Sidescan sonar imagery, bathymetry of the seabat7125 system at a same location to the sidescan sonar image, and unprocessed sidescan sonar imageries plotted along time. (a) Bathymetry map of seabat7125 system. Dashed areas indicate approximate locations of the Pika site and the Urashima site. (b) Sidescan sonar imagery of the location shown in (a). (c) Unprocessed sidescan sonar data obtained above the Urashima site. Backscattering signals in water column suggest the presence of materials associated with hydrothermal activity. (d) Unprocessed sidescan sonar data above the Pika site and showing backscattering signals in the water column. (e) Bathymetry map of southwestern foot of the off-axis seamount. (f) Sidescan sonar imagery of the location shown in (e). (i), (ii), (iv) and (v) are locus of photographs shown in Fig. 37.6
Photographs of locations (i), (ii), (iv), and (v) in Fig. 37.5, and (iii) snapshot of unprocessed multi-beam bathymetry data. (i) Active hydrothermal chimney at the Urashima site. (ii) Active hydrothermal chimney at the Pika site. (iii) unprocessed bathymetry data consisting of 50 pings of seabat7125 system, showing a cross-section of hill with a convex shape. (iv) Rocky outcrop with the “web structure” on surface sitting at top of the hill with a convex shape. (v) Example of tube lava covering slope of the hill with a convex shape
A series of hills with a convex shape (Figs. 37.5e, f, 37.6iii) extend from the southern to the southwestern sides of the off-axis knoll.
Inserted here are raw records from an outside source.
* Prostaglandin F2alpha <=> Prostaglandin E2. Prostaglandin F2alpha + NADP+ <=> Prostaglandin E2 + NADPH + H+ (R02581, EC 1.1.1.184, 1.1.1.189). Catalysed by carbonyl reductase 1: CBR1; carbonyl reductase 3: CBR3 (105575414).
* Prostaglandin E2 <=> Prostaglandin H2. Prostaglandin H2 <=> Prostaglandin E2 (R02265, EC 5.3.99.3). Catalysed by microsomal prostaglandin-E synthase 2: PTGES2 (105576238); microsomal prostaglandin-E synthase 1: PTGES (105576191); cytosolic prostaglandin-E synthase: 105594069.
* N-Trimethyl-2-aminoethylphosphonate <=> CMP-N-trimethyl-2-aminoethylphosphonate. CTP + N-Trimethyl-2-aminoethylphosphonate <=> Diphosphate + CMP-N-trimethyl-2-aminoethylphosphonate (R02590, EC 2.7.7.15). Catalysed by choline-phosphate cytidylyltransferase: PCYT1B, PCYT1A.
* CMP-N-trimethyl-2-aminoethylphosphonate <=> Diacylglyceryl-N-trimethyl-2-aminoethylphosphonate. CMP-N-trimethyl-2-aminoethylphosphonate + 1,2-Diacyl-sn-glycerol <=> CMP + Diacylglyceryl-N-trimethyl-2-aminoethylphosphonate (R04922, EC 2.7.8.2). Catalysed by diacylglycerol cholinephosphotransferase: CHPT1; choline/ethanolamine phosphotransferase: CEPT1.
* beta-D-Fructose 2,6-bisphosphate <=> beta-D-Fructose 6-phosphate. beta-D-Fructose 2,6-bisphosphate + H2O <=> beta-D-Fructose 6-phosphate + Orthophosphate (R02731, EC 3.1.3.46). Catalysed by 6-phosphofructo-2-kinase / fructose-2,6-biphosphatase 3: PFKFB3 (105597422); fructose-2,6-bisphosphatase: TIGAR (105582991).
* beta-D-Fructose 6-phosphate <=> alpha-D-Glucose 6-phosphate. alpha-D-Glucose 6-phosphate <=> beta-D-Fructose 6-phosphate (R02740, EC 5.3.1.9). Catalysed by glucose-6-phosphate isomerase: GPI.
* 2-Deoxy-D-ribose 1-phosphate <=> 2-Deoxy-D-ribose 5-phosphate (R02749, EC 5.4.2.7). Catalysed by phosphoglucomutase / phosphopentomutase: PGM2.
* 2-Deoxy-D-ribose 5-phosphate <=> D-Glyceraldehyde 3-phosphate. 2-Deoxy-D-ribose 5-phosphate <=> D-Glyceraldehyde 3-phosphate + Acetaldehyde (R01066, EC 4.1.2.4). Catalysed by deoxyribose-phosphate aldolase: DERA (105585101).
* 2-Deoxy-D-ribose 5-phosphate <=> Deoxyribose. 2-Deoxy-D-ribose 5-phosphate + ADP <=> Deoxyribose + ATP (R02750, EC 2.7.1.15). Catalysed by ribokinase: RBKS.
* 3-Oxoacyl-[acyl-carrier protein] <=> (3R)-3-Hydroxyacyl-[acyl-carrier protein]. (3R)-3-Hydroxyacyl-[acyl-carrier protein] + NADP+ <=> 3-Oxoacyl-[acyl-carrier protein] + NADPH + H+ (R02767, EC 1.1.1.-). Catalysed by carbonyl reductase 4 / 3-oxoacyl-[acyl-carrier protein] reductase beta subunit: CBR4.
* (3R)-3-Hydroxyacyl-[acyl-carrier protein] <=> trans-2,3-Dehydroacyl-[acyl-carrier protein]. (3R)-3-Hydroxyacyl-[acyl-carrier protein] <=> trans-2,3-Dehydroacyl-[acyl-carrier protein] + H2O (R10208, EC 4.2.1.-). Catalysed by 3-hydroxyacyl-thioester dehydratase, animal type: RPP14.
* P1,P4-Bis(5'-xanthosyl) tetraphosphate <=> XTP. P1,P4-Bis(5'-xanthosyl) tetraphosphate + H2O <=> XTP + Xanthosine 5'-phosphate (R02805, EC 3.6.1.17). Catalysed by bis(5'-nucleosidyl)-tetraphosphatase: NUDT2.
* XTP <=> Xanthosine 5'-phosphate. XTP + H2O <=> Xanthosine 5'-phosphate + Diphosphate (R02720, EC 3.6.1.66). Catalysed by XTP/dITP diphosphohydrolase: ITPA.
* 21-Deoxycortisol <=> Cortisol. 21-Deoxycortisol + [Reduced NADPH---hemoprotein reductase] + Oxygen <=> Cortisol + [Oxidized NADPH---hemoprotein reductase] + H2O (R02838, EC 1.14.14.16). Catalysed by steroid 21-monooxygenase: CYP21A2.
* 5-Hydroxyindoleacetaldehyde <=> Serotonin. Serotonin + H2O + Oxygen <=> 5-Hydroxyindoleacetaldehyde + Ammonia + Hydrogen peroxide (R02908, EC 1.4.3.4). Catalysed by monoamine oxidase: MAOB, 105590553.
* Pantetheine <=> Pantetheine 4'-phosphate. ATP + Pantetheine <=> ADP + Pantetheine 4'-phosphate (R02971, EC 2.7.1.33). Catalysed by type II pantothenate kinase: PANK3, PANK2, PANK1, 105593199.
* Pantetheine <=> Pantothenate. Pantetheine + H2O <=> Pantothenate + Cysteamine (R02973, EC 3.5.1.92). Catalysed by pantetheine hydrolase: VNN2 (105600441), 105600443, 105600573.
* Leukotriene B4 <=> Leukotriene A4. Leukotriene A4 + H2O <=> Leukotriene B4 (R03057, EC 3.3.2.6). Catalysed by leukotriene-A4 hydrolase: LTA4H (105573420).
* Leukotriene A4 <=> 5(S)-HPETE. 5(S)-HPETE <=> Leukotriene A4 + H2O (R03058, EC 1.13.11.34). Catalysed by arachidonate 5-lipoxygenase: ALOX5 (105576135).
* 5(S)-HPETE <=> Arachidonate. Arachidonate + Oxygen <=> 5(S)-HPETE (R01595, EC 1.13.11.34). Catalysed by arachidonate 5-lipoxygenase: ALOX5.
* 5(S)-HPETE <=> 5(S)-HETE. 2 Glutathione + 5(S)-HPETE <=> Glutathione disulfide + 5(S)-HETE + H2O (R07034, EC 1.11.1.12). Catalysed by phospholipid-hydroperoxide glutathione peroxidase: GPX4.
* Leukotriene C4 <=> Leukotriene A4. Leukotriene A4 + Glutathione <=> Leukotriene C4 (R03059, EC 4.4.1.20). Catalysed by leukotriene-C4 synthase: LTC4S (105590406).
* 3-Mercaptolactate <=> Mercaptopyruvate. 3-Mercaptolactate + NAD+ <=> Mercaptopyruvate + NADH + H+ (R03104, EC 1.1.1.27). Catalysed by L-lactate dehydrogenase: 105575967, 105579079, LDHB, 105597115, LDHAL6A, LDHC, LDHA, LDHAL6B.
* N-Formyl-L-aspartate <=> L-Aspartate. N-Formyl-L-aspartate + H2O <=> Formate + L-Aspartate (R00526, EC 3.5.1.15). Catalysed by aspartoacylase: ASPA.
* 4-Trimethylammoniobutanal <=> 4-Trimethylammoniobutanoate. 4-Trimethylammoniobutanal + NAD+ + H2O <=> 4-Trimethylammoniobutanoate + NADH + H+ (R03283, EC 1.2.1.3, 1.2.1.47). Catalysed by aldehyde dehydrogenase (NAD+): ALDH2, ALDH1B1, ALDH3A2, ALDH16A1; aldehyde dehydrogenase family 9 member A1: ALDH9A1; aldehyde dehydrogenase family 7 member A1: ALDH7A1.
* 4-Trimethylammoniobutanoate <=> Carnitine. 4-Trimethylammoniobutanoate + 2-Oxoglutarate + Oxygen <=> Carnitine + Succinate + CO2 (R02397, EC 1.14.11.1). Catalysed by gamma-butyrobetaine dioxygenase: BBOX1 (105572788).
* D-myo-Inositol 1,3-bisphosphate <=> Inositol 1-phosphate. D-myo-Inositol 1,3-bisphosphate + H2O <=> Inositol 1-phosphate + Orthophosphate (R03330, EC 3.1.3.64). Catalysed by myotubularin: MTM1.
* Protein lysine <=> Procollagen 5-hydroxy-L-lysine. Protein lysine + 2-Oxoglutarate + Oxygen <=> Procollagen 5-hydroxy-L-lysine + Succinate + CO2 (R03376, EC 1.14.11.4). Catalysed by procollagen-lysine,2-oxoglutarate 5-dioxygenase 1: PLOD1 (105580850); procollagen-lysine,2-oxoglutarate 5-dioxygenase 2: PLOD2 (105587490); lysyl hydroxylase/galactosyltransferase/glucosyltransferase: PLOD3 (105593407).
* Procollagen 5-hydroxy-L-lysine <=> 5-(D-Galactosyloxy)-L-lysine-procollagen. UDP-alpha-D-galactose + Procollagen 5-hydroxy-L-lysine <=> UDP + 5-(D-Galactosyloxy)-L-lysine-procollagen (R03380, EC 2.4.1.50). Catalysed by collagen beta-1,O-galactosyltransferase: COLGALT2 (105580148), COLGALT1 (105601673); lysyl hydroxylase/galactosyltransferase/glucosyltransferase: PLOD3.
* L-Hydroxylysine <=> 5-Phosphooxy-L-lysine. GTP + L-Hydroxylysine <=> GDP + 5-Phosphooxy-L-lysine (R03378, EC 2.7.1.81). Catalysed by hydroxylysine kinase: HYKK (105571819).
* 5-Phosphooxy-L-lysine <=> L-2-Aminoadipate 6-semialdehyde. 5-Phosphooxy-L-lysine + H2O <=> L-2-Aminoadipate 6-semialdehyde + Ammonia + Orthophosphate (R10270, EC 4.2.3.134). Catalysed by 5-phosphonooxy-L-lysine phospho-lyase: PHYKPL (105590382).
* 1-(1-Alkenyl)-sn-glycero-3-phosphoethanolamine <=> sn-Glycero-3-phosphoethanolamine. 1-(1-Alkenyl)-sn-glycero-3-phosphoethanolamine + H2O <=> Aldehyde + sn-Glycero-3-phosphoethanolamine (R03415, EC 3.3.2.2). Catalysed by alkenylglycerophosphocholine hydrolase: TMEM86B (105582748), TMEM86A (105598864).
* N6,N6,N6-Trimethyl-L-lysine <=> (3S)-3-Hydroxy-N6,N6,N6-trimethyl-L-lysine. N6,N6,N6-Trimethyl-L-lysine + 2-Oxoglutarate + Oxygen <=> (3S)-3-Hydroxy-N6,N6,N6-trimethyl-L-lysine + Succinate + CO2 (R03451, EC 1.14.11.8). Catalysed by trimethyllysine dioxygenase: TMLHE (105575881).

The diameter and relative elevation of the hills are approximately 100 m and several tens of meters, respectively. SSS imagery shows unique facies, that is rough surface with high-backscattering intensity. Dive photos show that the surface of the hills is covered by tube lavas (Fig. 37.6v) with thin sediment. The tops of the hills are flat and partially covered by sediment, and a rocky outcrop with a web-like surface structure was observed (circle in Fig. 37.6iii, iv). SBP data shows obscured image of sediment layers in this area, meaning that the thickness of the sediment layer is less than catalogue resolution of 1–6 kHz (~15 cm in vertical) acoustic signals.
The SSS imagery shows relatively high-backscattering terrain over the area of western top of the off-axis knoll, although the Pika site is recognized at the limited area. Due to higly distorted SSS imagery, we could not estimate distribution of high-backscattering terrain, small structures, and linear features in detail.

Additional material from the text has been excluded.